[Start of section]
Column: mmc5.xlsx-h_all_v2022_1_Hs_symbols-Unnamed_1386
Genes (73): ACTB, ACTN2, ACTN4, ACTR8, ADAM9, AGMAT, ANXA8L1, AP3B1, AP3D1, ARID1A, BAG3, BLM, C2CD5, CACNA1C, CALR, CDC20, CDH1, CLEC7A, CNBP, CSRNP1, EPX, FAM3A, FOXL2, FXR2, FZD1, GLYR1, HM13, HOMER2, KIF14, LGI1, LHX2, LIN28A, MANF, MED22, MTA2, NCK2, OR1D5, OR51G2, PAXBP1, PDE5A, PGS1, PLPP3, PRKDC, PTX3, RNASEL, RNF128, RPL34, RSAD2, SEC22C, SH3BGRL, SHANK3, SLC14A2, SLC15A1, SLX4, SPI1, SSTR5, STAT2, SUPT6H, SYCP1, SYVN1, TAF11, TBX3, TFAP4, TGFBR2, THRA, TLR2, TTF2, UFD1, WNT11, WNT2, YIPF4, ZFP36L2, ZNF138

Column: mmc5.xlsx-h_all_v2022_1_Hs_symbols-Unnamed_1387
Genes (72): ABCC8, AP3B2, ARID1A, BAX, BRSK1, CACNA1D, CCIN, CD1D, CLEC6A, DDX23, DLG5, EFCAB7, FOXP2, FZD4, GDF15, HELZ, HNF1A, INS, IRS2, KCNE2, LGR5, MAGEF1, MAGI2, METRN, METTL8, MUL1, NEK4, NKX6-2, NR1H2, NR2F2, OR1E1, OR51E2, PICK1, PLA2G2F, PPCDC, RHEB, RIMBP3, RPL35A, RPS19BP1, SCARB1, SHH, SKAP1, SLC15A2, SLC23A2, SLC25A19, SLC2A10, SLCO5A1, SMARCA5, SPI1, SPN, SS18, STAT3, SYN1, TAF12, TBXT, TGFBR3, THY1, TLR3, TMEM79, TNFRSF14, TRRAP, TTBK1, USP17L24, VAPA, WNT3A, WNT5A, WRN, YIPF5, ZNF10, ZNF140, ZNF254, ZNF750

Column: mmc5.xlsx-h_all_v2022_1_Hs_symbols-Unnamed_1388
Genes (70): ABLIM2, AOC3, AURKA, AXIN1, AXIN2, BAG4, CACNA1E, CD28, CDHR1, CIRSR, COX7A2L, CUL3, DNAJC14, EDA2R, ELOVL5, FAM124B, FPGT, FZD3, FZD8, GAL3ST1, GPR61, GUF1, HINT2, HNF1B, IQGAP1, KCNH6, KIF2B, LMAN2L, LMF2, MAPK8IP1, MEAF6, MOAP1, NEK4, NETO2, NOG, NR1H4, OR4P4, PGLYRP1, PLA2G4C, PVR, RIPK2, RNASEH2B, RPL37, SECISBP2, SHC1, SLC16A1, SPIB, SPIRE2, SPOCK1, ST8SIA2, SURF4, TACC1, TAF13, TBC1D4, TBXT, TFF1, TGM2, TJP1, TLR4, TMEM175, USF1, USP17L5, USP3, VAMP8, WNT7A, WT1, ZFP36L1, ZNF101, ZNF12, ZNF141

Column: mmc5.xlsx-h_all_v2022_1_Hs_symbols-Unnamed_1389
Genes (67): ABCE1, APOBEC3G, AXIN2, CALU, CASP1, CBLB, CDC42, CDC6, CDKL5, CHAC1, CUL3, CUL4B, DLG5, EXOC4, FADD, FBXO31, FZD9, HAND1, KLF9, LYPD8, MACROH2A1, NDEL1, NDST4, NECTIN1, NETO1, NRP1, ONECUT2, OR1E2, OR4C15, PIGY, PPP1R9B, RBFA, RECQL5, RPL37A, RPS6KA5, RRAGC, RUNX3, RUVBL1, SCAF11, SIAH1, SLC16A2, SLC25A32, SLC30A1, SMARCA5, SPP1, SPTLC2, SRC, STAT1, STK3, TAL1, TCF3, TFRC, THBS1, TLE3, TMEM259, TNFSF18, TSLP, TSPAN6, TUT7, VAMP2, VCP, VPS25, WNT7B, XBP1, ZC3H8, ZNF142, ZNF19

Column: mmc5.xlsx-h_all_v2022_1_Hs_symbols-Unnamed_1390
Genes (65): ACVR1, APH1B, BRAP, BRD2, CASP1, CFLAR, CUL3, DERL3, DHX35, EID3, GALP, GDF3, GNPTG, GPR137B, GTF2IRD1, HOPX, ITGB1BP1, MBOAT7, MON1A, MYO18B, NCR1, NECTIN2, NLRX1, NOD2, NOG, PCDHGB4, PPCDC, PSRC1, REC8, RPH3AL, RPL38, SFXN3, SIAH2, SLC17A1, SLC7A5, SNX27, SNX4, SRC, SRF, ST7, STAT2, STC2, STK10, STK4, TADA2A, TAPBP, TCF7L2, TDRD3, TECR, TGFB1, THPO, TLR4, TNFRSF18, TRIM64C, TUSC3, UBA52, USP15, VAMP7, VDAC2, WNT10B, XRCC2, ZNF143, ZNF20, ZNF264, ZYX

Column: mmc5.xlsx-h_all_v2022_1_Hs_symbols-Unnamed_1391
Genes (71): AASDHPPT, ACTG1, AIM2, ARHGAP24, AURKA, BRCA1, CAMK2A, CD40, CD9, CDC42BPA, COG8, CXCL16, DCHS1, DDX21, DPY30, EEFSEC, ELOVL3, FA2H, FASTKD1, FGF19, FOXQ1, HAP1, HAPLN2, HDAC3, LITAF, LRP8, MAP2K4, MICAL1, MPDU1, MRM1, NANOG, NR1D1, OGT, OR1G1, OR4A5, PARD6B, PPP1R11, QKI, RAB44, RIPK1, RNF185, RPL39, RPS6KA5, SCO2, SF3B5, SLC34A1, SRP54, STAT3, STK11, STMN4, STMP1, SYK, TAF1, TAF6, TARBP2, TGFB2, THRB, TMSB4X, TNFRSF11A, TP63, UBB, UNC93B1, VHL, WT1, YARS1, YWHAZ, ZAR1L, ZBTB16, ZEB1, ZNF24, ZNF559

Column: mmc5.xlsx-h_all_v2022_1_Hs_symbols-Unnamed_1392
Genes (70): ADGRG1, AEN, ARFGAP2, ATAT1, AURKC, BRAF, CACNA2D1, CARD9, CASP2, CD40LG, CDKL5, CHRD, CLOCK, COQ8B, DEDD, DYNLT1, EZR, FBH1, FXR2, GDF15, GORASP1, GPR137B, HAND2, INO80B, IRX6, ITCH, KAT2B, KIRREL3, KLF5, LIN28A, MADD, MAP4K4, MGARP, MZF1, NLRC4, NR1H4, NUMBL, OR4A16, PHLDB2, PTGES, ROCK1, RORA, RPL41, RSAD2, SAV1, SEMA7A, SHMT2, SLC18A2, SLC25A28, SLC38A1, SREBF1, STAT4, SYN1, TAF4, TAFAZZIN, TCF12, TGFB3, TIAL1, TNF, TNFRSF10B, TNFSF14, UBC, UNC5C, VMP1, XBP1, YIPF5, ZBTB37, ZFP36, ZNF146, ZNF350

Column: mmc5.xlsx-h_all_v2022_1_Hs_symbols-Unnamed_1393
Genes (71): ADTRP, AKR1C3, ALX4, AMN, APH1B, ATAD1, BICDL1, CACNB1, CACTIN, CAV1, CBFB, CD38, CD44, CDK5R1, CIRSR, CLDN5, CLTCL1, COG7, CRIPTO, DEPTOR, EIF2AK3, FRMD8, GALNT4, GRHL2, HOOK3, ILRUN, IRX3, L2HGDH, LMAN2L, MACROH2A1, NR1D2, NTNG2, ONECUT2, OR3A3, OR4A15, PCSK7, PLA2G12A, PLEKHA8, PTTG1IP, RORC, ROS1, RPL36A, S1PR2, SEMA5A, SETMAR, SHMT1, SLC19A1, SNIP1, SOX13, SOX7, SREBF2, SST, STAT5A, STK10, SUV39H1, SYP, TAF5, TAF9, TBCA, TCF15, TGFBR1, TIMP3, TNFAIP1, TNFRSF10A, TNFSF13, UBA1, VTN, YES1, ZBTB25, ZGPAT, ZNF148

Column: mmc5.xlsx-h_all_v2022_1_Hs_symbols-Unnamed_1394
Genes (71): AP4M1, ARHGEF7, BAG5, BCL9, BMI1, C1QBP, CACNB2, CAMK2B, CAMK2G, CAPN1, CARTPT, CASK, CASP2, CCNK, DDX3Y, DNER, DOCK5, EMILIN2, FGFBP1, H6PD, HAND2, HCN2, HHIPL1, HS3ST6, IL25, IL33, IRX1, ITM2C, KLF11, KLF4, KLF5, MAP4K3, NFE2L3, OR10W1, PARP10, PARP9, POFUT3, PRDX2, RBM39, RPE, RPLP0, SFPQ, SLC20A1, SLITRK2, SNX6, SOCS1, SRF, SSTR4, STAT5B, STK11, SVIL, SYT1, TAF11, TBCC, TBX4, TCF20, TGFBR2, TM2D1, TNF, TNFAIP3, TNFSF9, TRMT2B, TUBB3, UBA7, WFS1, YY1, ZBTB17, ZC3H14, ZNF16, ZNF300, ZNF69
[End of section]
The reply should hold only the lines of the listing above starting at the line containing "ZNF20, ZNF264, ZYX" and ending at the line containing "Column: mmc5.xlsx-h_all_v2022_1_Hs_symbols-Unnamed_1392", exactly as written.

Genes (65): ACVR1, APH1B, BRAP, BRD2, CASP1, CFLAR, CUL3, DERL3, DHX35, EID3, GALP, GDF3, GNPTG, GPR137B, GTF2IRD1, HOPX, ITGB1BP1, MBOAT7, MON1A, MYO18B, NCR1, NECTIN2, NLRX1, NOD2, NOG, PCDHGB4, PPCDC, PSRC1, REC8, RPH3AL, RPL38, SFXN3, SIAH2, SLC17A1, SLC7A5, SNX27, SNX4, SRC, SRF, ST7, STAT2, STC2, STK10, STK4, TADA2A, TAPBP, TCF7L2, TDRD3, TECR, TGFB1, THPO, TLR4, TNFRSF18, TRIM64C, TUSC3, UBA52, USP15, VAMP7, VDAC2, WNT10B, XRCC2, ZNF143, ZNF20, ZNF264, ZYX

Column: mmc5.xlsx-h_all_v2022_1_Hs_symbols-Unnamed_1391
Genes (71): AASDHPPT, ACTG1, AIM2, ARHGAP24, AURKA, BRCA1, CAMK2A, CD40, CD9, CDC42BPA, COG8, CXCL16, DCHS1, DDX21, DPY30, EEFSEC, ELOVL3, FA2H, FASTKD1, FGF19, FOXQ1, HAP1, HAPLN2, HDAC3, LITAF, LRP8, MAP2K4, MICAL1, MPDU1, MRM1, NANOG, NR1D1, OGT, OR1G1, OR4A5, PARD6B, PPP1R11, QKI, RAB44, RIPK1, RNF185, RPL39, RPS6KA5, SCO2, SF3B5, SLC34A1, SRP54, STAT3, STK11, STMN4, STMP1, SYK, TAF1, TAF6, TARBP2, TGFB2, THRB, TMSB4X, TNFRSF11A, TP63, UBB, UNC93B1, VHL, WT1, YARS1, YWHAZ, ZAR1L, ZBTB16, ZEB1, ZNF24, ZNF559

Column: mmc5.xlsx-h_all_v2022_1_Hs_symbols-Unnamed_1392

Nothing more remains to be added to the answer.